続いて、1928年5月31日に、オーストラリアのチャールズ・キングスフォード・スミスは、アメリカ〜オーストラリア間12,000kmに及ぶ飛行計画を立て、前年のアメリカ陸軍と同じフォッカーF7-3m機「サザン・クロス(南十字星)」号により、仲間のC・T・ウルムにアメリカ人の航空士、無線通信士の合計4人で、オークランドを出発した。27時間25分でホノルルに到着し、一旦カウアイ島に移動してから、フィジー島まで5,050kmを34時間23分で飛行し、更に3,000kmを飛行し、6月9日にオーストラリアのブリスベーンに到着し、翌10日にシドニーに到着した。これにより、3回の連続洋上飛行で大平洋横断飛行が完成した。実にアルコック&ブラウンが大西洋を横断してから9年後の事である。キングスフォード・スミスは更に1928年9月から10月にかけて初めてタスマン海峡を横断してオーストラリア〜ニュージーランド往復飛行。1930年6月にはアイルランドからニューファウンドランド経由でニューヨークまで北大西洋横断飛行を行なうなど、次々に活躍した。更に、数々の長距離飛行で老朽化してきた「サザンクロス」号の後継機として、ロッキード・アルテア機を購入、「レディ・サザンクロス」号と命名して1934年10月20日〜11月3日に1928年の大平洋横断飛行と全く逆向きのコースに挑戦して成功した。しかし、1935年11月8日、イギリス〜オーストラリア間飛行の記録更新に挑戦中、ベンガル湾上で消息不明になってしまった。1年後に「レディ・サザンクロス」号のものと思われる車輪がビルマの海岸に漂着したという。

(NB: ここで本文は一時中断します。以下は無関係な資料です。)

Up-regulated or higher (1692):
CAVIN1, TGIF1, ERCC5, CEP192, USP8, TM9SF2, DIAPH3, KLHL7, WRN, STYXL1, TMEM67, CD22, JAK1, PARP4, KRT13, MAN2B1, PSD4, ERBB3, HPSE, IL13RA1, MECOM, FPR3, FBLN1, PEPD, QARS1,
KIF24, ALDH5A1, BCAM, UPK3BL1, SNX12, NKX2-1, BCKDHA, STXBP2, LNX1, SHKBP1, NME7, HECA, TBC1D8B, KRTDAP, ZBTB1, BMPER, TINCR, TADA1, TMPRSS15, AKT2, ZNF750, STK38, MSH6, PIGN, CDC42EP3,
APOL6, GPR161, TRIM29, CCDC149, BPHL, MIS18BP1, ZNF407, SERINC5, TSTD1, FNTA, HMCN1, C22orf23, CABLES1, CRIM1, SEMA3C, RYR1, CASP14, HPN, PLEKHF1, TCF7L1, FBL, PLEKHG2, KLK6, ELF3, PTK2B,
LRRCC1, SPACA9, INHBA, LYRM1, LHPP, IL17RA, CREBRF, FBXO11, GDE1, PPIC, ATF6B, RAB40C, PCIF1, GRN, OXLD1, BRD3, SERTAD3, LAMTOR2, SOX9, CNFN, CBX1, KRT15, DHFR, ERP27, TMEM131,
DMPK, BMP1, S1PR5, PIP5K1A, ALPP, PINK1, KLF6, RNASEH2B, KRTAP13-2, ZDHHC9, MGAT5, WIPI2, ANTXR1, DNAH11, EEF2K, XBP1, SLC66A3, MXI1, RHOT1, ST6GALNAC2, MPZL1, DOK1, FAT4, RMI2, SLC6A2,
ANKRD18A, SRRM3, MEGF9, EPHX2, NDST1, ICOSLG, FLG, DNAJC4, RETREG2, MYO5B, POGK, HOMEZ, TMEM260, TRAK1, LRCH1, MAP4K5, KRT23, RND3, RNF185, RAB5A, SCEL, HDAC11, EGLN2, BMP6, STIM1,
KIAA1549, FKBP7, WDHD1, MMP14, TIPRL, ZNF517, LRRC3, ARHGEF11, ARL15, HDAC9, RERE, SMARCC1, MCM5, EFHD1, WDR83, CTDSPL, ZNF75D, ZC2HC1A, RPL5, S100PBP, POGZ, IFT122, ZRANB3, GAREM1, UPK1B,
TENT5A, PARN, SLC16A2, KRT1, ULK1, REXO5, NR1D2, ITGB1, ARID4A, CCDC174, DOP1B, MAP4, DCAF8, HABP4, C5, IL17RE, WDR44, CYTH3, LIMS2, CADPS, SMAD7, PCYOX1L, USP19, PKN2, ABAT,
CYTH1, NCOA7, BCL2L11, MCC, CDC42EP4, ESCO1, FMNL3, THRB, SORL1, PDGFRL, PGLYRP3, MXRA5, GON4L, AMOTL2, FBN3, CRTAC1, H2AC11, SAP30L, TECPR2, IGFBP3, ZNF76, MEIS1, RPS16, TUG1, GNG4,
PCMTD1, PLCH2, PAPOLG, ANOS1, ACTN4, TUFT1, TANC2, WDPCP, KIAA0586, DTX4, SEMA6C, GREM1, SLC38A10, C1RL, CELSR1, TAPBP, TRIP10, PCNA, FOXL1, IKBKB, ADGRG5, NPNT, OSBPL5, TMTC4, TNFRSF11B,
GJA3, PRAG1, GATA3, PNRC1, OLR1, TUBA1A, SPEF2, NAV1, COL7A1, ABI1, EIF3K, COA5, ACTR8, H3-3B, FGD3, UGT1A1, COL4A5, FGFR2, ZBTB34, PRKAB2, VPS26C, VPS53, ZNF497, HLA-DQB2, GADD45B,
RNPEPL1, ZNF358, NOD1, ALDH1L1, CHTF8, OTX1, CYP2B6, PTPN6, JPT2, PCDH10, ZFP36L2, FNDC4, CYB5D2, VGLL1, QKI, MAP2K6, ADGRL3, GRIK5, FASTK, SYTL5, AAK1, CTSH, RECQL5, LURAP1L, PIGQ,
PAF1, TPGS2, GBP2, ZNF367, SPATS2L, SLC16A12, SWAP70, FBXL16, SAV1, SLC29A4, ABCA12, NIPAL2, ALG11, CLCN7, CPB1, TNPO2, PPP1R3B, ATXN7L1, PHLDB2, TCAF2, HTRA3, DPYSL5, KLF9, TBCD, GJB6,
DSC3, PDE5A, GALNT10, DENND6B, ULK4, NPEPPS, FLRT2, PCSK4, KLHL1, LAPTM4A, MT1X, CTSO, SLU7, IGSF3, DACT1, CBX2, UQCRC2, APH1A, FAM120B, SCD5, HNMT, PRODH, ZFP41, TBC1D5, SPOCK1,
SLC29A3, BCL9, LIMCH1, LRP12, EXOC7, C1orf21, ZNF839, EXT1, ZNF830, DISP2, PRKCD, DORIP1, RNF115, ATP8B1, POLD3, PRICKLE1, F11R, KIFAP3, ITGB2, GPRC5C, DCAF6, CAB39, RBFOX2, ATP1B1, POLR3C,
FOXB1, NSD3, WNT5B, PIGV, FKBP9, EFEMP1, BICDL2, C1QL1, PRKCE, TTC8, TRPS1, MSRB2, HBE1, RNF130, PDXDC1, USP6NL, ATRX, LTBP4, MYCBP2, MEIS3, FAM171A1, NID2, GRAMD1C, EFNA1, KIF13A,
ABR, TP73, PRR5L, MEGF6, ATP9B, LAMP2, SYT14, EZH1, CDK15, MAG, SLC27A2, PCP2, SIPA1L1, ABCA2, TNFAIP8, YY1AP1, HTRA1, TRIM24, HOXA5, APPL2, APBB1, GRB7, SERPINB2, DNAL4, TOGARAM1,
FABP4, VWA5A, IGBP1, PDGFB, ACKR3, ANKRD12, SUN2, SPAG16, STARD9, KLK9, SIAE, FBXO17, TRIM65, SLC2A3, PDGFD, DIS3L2, CPPED1, TADA3, NCK2, DSG4, WDR70, MAML2, BTBD3, KSR1, RNF152,
AXL, RNF138, KANK4, GRHL2, RNF24, HSPG2, OLFML2A, ACTMAP, TULP3, SPTLC3, VILL, TMEM94, EPB41L4A, RBL2, TSC2, HOMER2, GALK1, SFRP1, PAX9, TTC31, ARHGEF18, NBPF12, RTF1, GTPBP2, CRNKL1,
TEAD3, NCAPG, MAPRE3, SH3BGRL, TACC1, SMARCA2, HMX3, WDR24, DCAKD, VPS36, RAB13, HNRNPH2, BBLN, ORAI2, MUC20, MEAK7, PHC1, RAB3GAP1, PCDHA12, DECR1, ASXL1, PDIA4, CROT, S100A7, ZKSCAN3,
SELENOP, C3, SYBU, GPATCH8, TELO2, PFKL, IFT140, DLK2, XAB2, PHF13, SORCS2, ETAA1, RAP2A, PODXL2, DLGAP5, FBXO7, ERC2, RETREG3, SRD5A3, PEA15, LMF1, NR2E1, PER3, GLCCI1, SPC24,
DCTN1, DSG2, POLR3GL, IQGAP3, DLC1, RNASEH2A, TSNARE1, MAP4K1, HADHB, EDN1, THSD1, L1CAM, HMGB3, OPTN, N4BP2L1, TMEM52B, FMR1, CAMK1D, PPP2R2B, ARHGEF9, EHBP1, CPQ, PGRMC2, KAT14, PPARA,
FBLN2, ZNF652, ZKSCAN1, GIGYF1, PPP2R3A, WDR48, C1orf226, RCN3, ZNF213, CIRBP, PAQR8, UVSSA, OR51B5, SETD2, SESN3, MMP13, ZER1, CCDC122, CD244, PSD3, NLRP5, BRWD1, ADGRL2, NLRX1, SLC44A2,
PRKCA, WWOX, GARRE1, SAMD9, ZNF446, GJB2, SETDB1, C19orf33, SERPINB6, GLOD4, ING4, KRCC1, RIOK3, SMCHD1, RDH10, CRYBG2, ALOX15, BRD1, CAB39L, ETS1, CSGALNACT1, ST6GAL1, GORASP1, INHBB, TMEM117,
RBPMS, AP2B1, VTCN1, DYNC2I1, LYPD6, EPHA4, NPBWR1, PTGES, NPTXR, CXXC5, SERPINB7, FAM78A, PTER, H2BC11, TYK2, ETV6, PLAC8, SARS2, EID2, EIF2AK1, TES, MRPS34, MB, IFT80, KRT16,
RIC1, BMF, ZNF337, ABHD5, ABI3BP, HSPA2, YIF1B, TNNC1, KHNYN, CCDC85A, KATNIP, CCDC171, DIPK1A, SEPTIN9, LACTB, TRPM7, CCDC9B, KANSL1, MCM3, HERPUD1, RHPN2, NRCAM, PTK7, KDM3A, HLA-F,
TNNT1, RPRD2, ELOVL4, C1orf116, MLPH, RNASEL, FDXR, UBALD1, LMO7, PBRM1, CPEB4, SIRT2, H2BC21, GPR137B, TAGLN2, OR8D4, HGS, TBCK, CARD6, CCDC18, DYM, ARMCX3, SKAP2, WDTC1, FAXDC2,
SLC12A6, BMP4, VPS13B, RPS28, SYDE2, CLDN1, STK25, CNGA1, CHMP1B, PTPRA, F2R, TRIQK, PSEN1, RIMS3, FBXO27, HACL2, KLHL24, DLX5, PEX5, ATP8B2, MYO1E, HACD1, SPSB3, NUP210, GNPTG,
AIF1L, N4BP1, DOCK6, DHRS1, FARP1, CISH, UBR5, RCAN1, TFPI, DGCR2, ADCY1, RBM5, RAB40B, RUNX1, IGFBP7, LTF, SEPTIN2, DAB2, TRA2A, ADM, YIPF5, CLN3, EVI5L, CBFA2T2, CNBD1,
TFAP2C, SESTD1, PTPRK, GGCX, R3HDM2, ARHGEF10L, OTUD1, PTGER2, EDN2, DPYSL2, CSPP1, ZNF469, FBXO38, SVIL, SGSM1, MSI2, CAMK2N1, EDAR, ZNF44, CHST14, PBXIP1, BTBD2, SLC31A2, TTC7A, MFAP3L,
MEGF8, KIAA1217, GUSB, MCM3AP, FLII, TMEM255A, PUM2, S100A10, ALDH3B1, S100A9, NOTUM, MCM6, DNAJB2, SERPINB12, GAA, OSBPL1A, SSH2, ZFP36L1, KRT17, S100A11, SLC8A1, CARMIL1, ZBED1, MARCHF2, DSPP,
MAP2K7, ZNF438, GLIPR2, PRUNE1, PDLIM1, BAMBI, TIMP2, KCNK6, AP5M1, PDE6D, VPS72, LMBRD2, PDCD6IP, THBS3, PCK2, IL10RB, KANK1, LIAT1, SAMD4B, VHL, COG3, SLITRK6, ABHD14A, ROCK1, KLHL22,
TSLIG3C, TRIM56, CYBRD1, OSR2, SMIM14, C11orf86, C1QTNF6, WDR90, NCAPD2, RBM12B, ZC4H2, CREG1, SHISA2, ARHGEF10, PLCL2, MED29, SPPL2A, CEP19, IL6, GRIN3B, GJA1, DOCK5, SMIM19, TACSTD2, AP1S3,
GPNMB, ATP6V1B1, TMEM205, CLASP1, ZFYVE1, RTL6, RFX5, COL18A1, SMIM29, MYPN, AMOTL1, DEDD, KMT5C, IVL, NDFIP2, PDE7A, PPM1H, TMEM98, SH2D3A, ADGRB2, PLA2G2A, BHLHE40, CTSD, CPAMD8, ORMDL3,
ASAH1, UTRN, ROBO1, RPS6KA5, CEP15, COL6A1, HR, PAPLN, KANSL3, DNAH5, NAALADL2, PDE4DIP, KLF7, YES1, PLCXD2, LGALS12, BIRC6, OGFOD3, CEL, ZNF687, TMOD1, BRIP1, TAF12, TARS2, ARHGEF1,
JAK3, TGOLN2, IL1RN, PTPN21, VPS45, EIF3F, PRSS27, ADAR, SLC35E2B, TNNT3, TRAPPC10, CASZ1, TMEM107, ESRP1, CHURC1, UBALD2, ZNF133, MAML3, MOGAT3, FRMD4B, CYB561D1, NATD1, ANKZF1, RGL3, MCF2L,
ARHGEF37, MTMR3, KCNB2, CALML5, ARPIN-AP3S2, PUS10, CDH18, TNFRSF21, PEX13, TOB1, TRABD2A, SMARCA1, DNAJC22, CBX6, APP, ACSS1, FRMD6, SUN1, ARSA, MSH2, GTF2I, ETV3, VPS4B, TNFSF11, PLPP1,
USP40, BRD10, IRAK1BP1, EPG5, EPC2, KLF10, ATP2A3, VAT1, SP8, HDAC5, TRIO, FZD7, PTBP2, BCAS1, MTUS1, BBOX1, RNF213, WDR6, RXRB, ARHGAP29, MACROH2A2, SAMD12, C2CD3, LYPD3, ANXA4,
MFSD11, IGSF9, ENDOV, C2orf68, TLE1, SUSD6, KIT, STAT5B, VIPR1, NRBP2, B4GALNT3, MAML1, SOS2, STAT3, SERTAD4, CMIP, COMMD3, RUSF1, OSBPL7, TPM1, ZFP62, NLGN2, GCNT4, CSPG4, GPALPP1,
CPZ, FAM174B, TBC1D4, CCDC80, CEBPA, AGO4, ASH1L, CBLN1, STAC, PMEPA1, STX10, ZMYM3, MIMS2, TNS3, H2BC12, NREP, ADAMTSL4, WLS, BMP2, FOXQ1, SYNGR1, ADAMTS5, NBR1, MXD4, PRKCSH,
DHX8, GALC, FAM117A, TXNIP, VPS39, ZNF362, TNFSF10, JCAD, NAGLU, DTNB, MFAP5, ADGRF4, SSR2, ATRAID, IFT54, MYO18B, BLVRB, ATP7A, RNF157, EFNA2, CYP4B1, MMAB, UNK, CFAP410, ANKRD35,
LATS2, NFATC2, HIBADH, PHLDB1, KCTD11, TTC3, RRAGB, TCHH, PTGS2, STK36, SIRT5, MRTFA, MT1F, C1QTNF2, NLGN4X, LYPD6B, PGLS, SLPI, PTTG1IP, CELSR2, MAP3K10, ASPSCR1, PIK3IP1, OTUD7B, ADGRG1,
GSTK1, DOCK9, PJA1, RHOU, COL4A4, TCAF1, DNASE2, BPGM, SLC75A1, ANKH, ZNF318, RNF169, SIK3, SATB1, NOTCH3, TRAPPC6A, LOXL2, CYP27C1, KCNS3, AP5Z1, SEMA4A, PERP, TEF, SLURP2, ERBB2,
SLC19A2, B4GALT1, AGRN, SUPT3H, PITPNM3, RNF103-CHMP3, SYTL1, CEMIP2, CLSTN3, ATXN1L, GASK1B, MLLT6, TSPAN2, TAPBPL, AJUBA, TMEM45A, MTSS1, SEPTIN6, GLT8D1, ZBED2, NBPF15, FBXO34, RTL8B, NTN1, CXADR,
EPAS1, RWDD2B, KIF16B, MFHAS1, LMNB2, TRIM41, RSPH1, SOWAHB, ELP2, STON1, RAP2B, MIPEP, PI4KA, UGT1A10, NUP85, REEP6, CD86, CTDP1, ZSWIM4, ZNF704, TANK, H2BC4, ZNF709, ZNF608, KDELR3,
TUT7, MGST3, PROS1, ZNF711, ZNF185, ALDH6A1, RAB11FIP4, ARHGAP23, MTURN, BMERB1, PYGO2, USP42, BRWD3, PDK2, JADE1, ZHX2, KLHL36, SLC19A3, PGAP3, ATXN1, ETS2, PCDHB6, SPMIP4, ABCG1, NRXN2,
CYBC1, PRSS23, GALNT12, ABHD14B, SIPA1L3, FAM168A, JAG2, LAMA5, MITF, PLXNA1, FBF1, GPHRA, NEURL1B, MAP3K14, ARHGAP42, CCDC3, DIP2A, SLC26A2, PIK3C3, PCDHGB1, MPHOSPH8, SYDE1, TSHZ1, RGMA, TMUB2,
SCRT1, C6orf89, SLC40A1, DIO2, COPA, ZNF236, PDCD4, RECK, LEPROT, HEG1, HGSNAT, SLC22A23, A2ML1, CGNL1, SLC30A4, MCL1, SEPTIN3, FN1, MXRA7, PRKDC, GPR108, CALCOCO1, IP6K1, ARHGEF40, VPS41,
ZFP36, YTHDC1, POLR1A, ZNF804A, ZMYM2, PYGL, CD24, MLLT3, IFNAR2, NOTCH2NLB, FUNDC2, CD99L2, MON1B, DGKH, SSPN, KNDC1, H2AC6, RORA, ACOX1, LIPK, PTPRU, PALM, SMAD4, PKD1, PLAAT3,
SRP54, IMPA2, FAHD2B, USP48, CDSN, MMP2, XRCC1, CTNNB1, MYCL, SLC25A43, AGBL5, IQSEC1, ZNF275, ELOF1, ACAA2, FOXP1, ELFN2, TMEM8B, SLC44A3, SMARCE1, N4BP2, SPG7, CSMD1, ABCC3, SAGE1,
EFNB2, TIAM2, TIMP3, PTPRB, PACS2, CTSS, SACK1B, NBAS, WNT6, EFNA5, SDC3, WDR45B, CITED2, CTSF, ALPG, MAGED1, RAB43, SIX5, MFSD6, MBNL2, SLC39A11, SLC39A6, MKS1, STEAP3, SEMA5A,
CEP89, REL, ZNF251, ZNF414, RALGDS, MKRN1, CD83, GOPC, WASF2, PCOLCE, SMPDL3A, RTL8C, CUX1, DHX40, PIGM, SELENON, SEL1L, ZBTB22, ACTR1B, H1-0, PCED1A, RASD2, DDHD2, TAX1BP1, TGFB2,
LPCAT2, MYO1D, PAK4, JUP, METAP2, RPS6KA2, MPP7, METTL25B, ANG, OBSL1, INSIG2, COL6A2, LOC102724428, PPP3CA, FA2H, SLC39A1, SEC14L1, GBA1, FAM234A, CEP131, PRPSAP1, PRR16, BNIP3L, KREMEN1, SBK1,
CDCA7L, TOP2B, CARHSP1, PARD6G, MMP28, EVA1A, SLC30A3, SMAD3, SPINT2, WWC3, FBXW9, THSD7B, RTL10, FOXO4, ATG14, EFNB3, ALCAM, TNFRSF1A, RLIM, MAPK8IP3, LARGE1, SIK2, CRLF1, EDIL3, ACVR2B,
TP53INP1, LAMP1, HS6ST3, PLCXD3, SNAI2, REEP4, TCEAL4, BECN1, TAB1, PXDC1, MEIOC, C8orf88, DHRS11, FUT8, GNAS, FOXJ2, KRT14, MIA3, PSAPL1, DYNC2H1, RABAC1, ARL4A, HP1BP3, ZMAT4, ARSK,
H3C7, UST, THNSL1, APOBEC3B, OCLN, TGIF2LX, EGLN3, MYD88, BOK, PHF14, SUPT5H, CCNG2, RAD23A, FAM220A, KLK5, FOSL2, H4C15, C3orf62, ZC3H13, ITLN2, RELN, SIDT2, COL1A1, SEZ6L2, PLCG2,
KANK2, PABPC1, COPG2, CBX8, ATRN, RNF146, TUB, FBXL20, SH3BP5, CADM4, LFNG, ATF7IP2, PARD3, ALS2CL, PDGFA, IQCE, TM9SF1, ZNF564, WDR81, GOLPH3L, SYNPO, ZNF837, KIF15, ZC3H6, GPRC5B,
ABLIM3, SDHC, H6PD, EXOC3L4, MIPOL1, ATP2B4, ILF3, CDH13, PIAS3, CNTNAP3, ASF1B, IGFBPL1, CELSR3, CHRND, MACC1, MXD3, SEMA4F, MPP3, LRRC23, NUMBL, CHMP4B, USP25, FECH, CYS1, BRAF,
CREB3L4, VIT, CPT2, ZCWPW1, ANO1, PMVK, SERTAD1, MYL12B, FAHD2A, CSMD3, PIK3CA, SLC1A4, STARD13, ACOXL, PHYH, GCNT1, EMID1, LZTFL1, CTSA, RNF103, UPK2, WNT10A, VASH2, MINDY1, GRK3,
NCAM2, JARID2, ATF6, HTATSF1, DIP2C, RFLNB, MSX2, OR8G5, OCRL, QTRT1, SERPINB5, CELF5, MANBA, LPIN2, SUPT16H, ANO10, SCRN2, SOX4, HS6ST1, FYN, DUT, PWWP3B, LONP1, H2AC19, ZNF395,
CCDC93, CD9, ZNF512, NAV2, GREB1L, CGN, KIAA1671, DHTKD1, FBXO32, TECR, UGT1A6, RIN2, SIX2, WNT7B, ARHGEF3, TMEM185A, BMP8B, LRATD1, INPP4A, H2BC5, PGM2L1, DCAF5, FAM117B, ACOT13, DAAM1,
UBN2, TSC22D1, WNT11, LMO4, PCTP, DENND2C, BASP1, TBC1D9, PLXNB2, BICRAL, TNFRSF19, DPM3, ACBD4, PTPRG, ALDH1A3, NLRP10, HBP1, SUMF1, KLHDC7B, NPRL3, NDC80, ETHE1, LGALS3BP, OPN3, NTN4,
CDH23, SPIRE2, ZNF623, GNAI1, BCL11B, DNAAF9, EXD3, S100A8, PRX, SETMAR, CRK, FAM181B, NEDD9, BFAR, VIPAS39, FBXW8, MTPAP, CYP2W1, KAT7, UNC13D, AFAP1L2, KTN1, INSR, HOXA3, SLC1A6,
ZNF558, RXRA, SLITRK4, DENND2A, GPC4, HSD17B11, CPNE2, ERFE, ATOSA, MN1, MED4, SPINK5, HIVEP2, CTIF, TLE2, PLD3, BKGD, ASPRV1, CDH10, BCAS3, PCM1, RIPK4, VWA8, KLF13, COQ8B,
CRPPA, AP1M2, TNIP1, TXNRD3, DNMT3A, CNPPD1, ENTPD2, ZNF541, NEBL, KCTD2, ITM2C, TCEAL1, TRIM37, GMPR2, JDP2, DENND4C, GSTZ1, PRSS22, TRIP11, SDC2, SNX27, SMIM1, ACCS, PTPRZ1, SLC7A7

日本〜アメリカ西海岸間の北大平洋横断は無着陸で飛行するとなると8,000km以上の航続距離が必要となるので、最難関のコースだった。1930年以来、アメリカチームの三組が青森県淋代海岸を出発点として挑戦したが、いずれも失敗に終わってしまっていが、1931年10月4日に淋代を離陸したアメリカのクライド・パングボーンとヒュー・ハーンドンのベランカ機「ミス・ビードル」号が7,847kmを41時間31分で飛行し、10月6日ワシントン州のウェナッチに到着した。ベランカ機は重量軽減と抵抗軽減の為、離陸後車輪を投下するという大胆な手段をとり、ウェナッチには胴体着陸して、その際、プロペラが破損した。ウェナッチも淋代もリンゴの名産地で出発の時に機上に積まれたリンゴが縁でその後、2つの地方間で交流が行なわれている。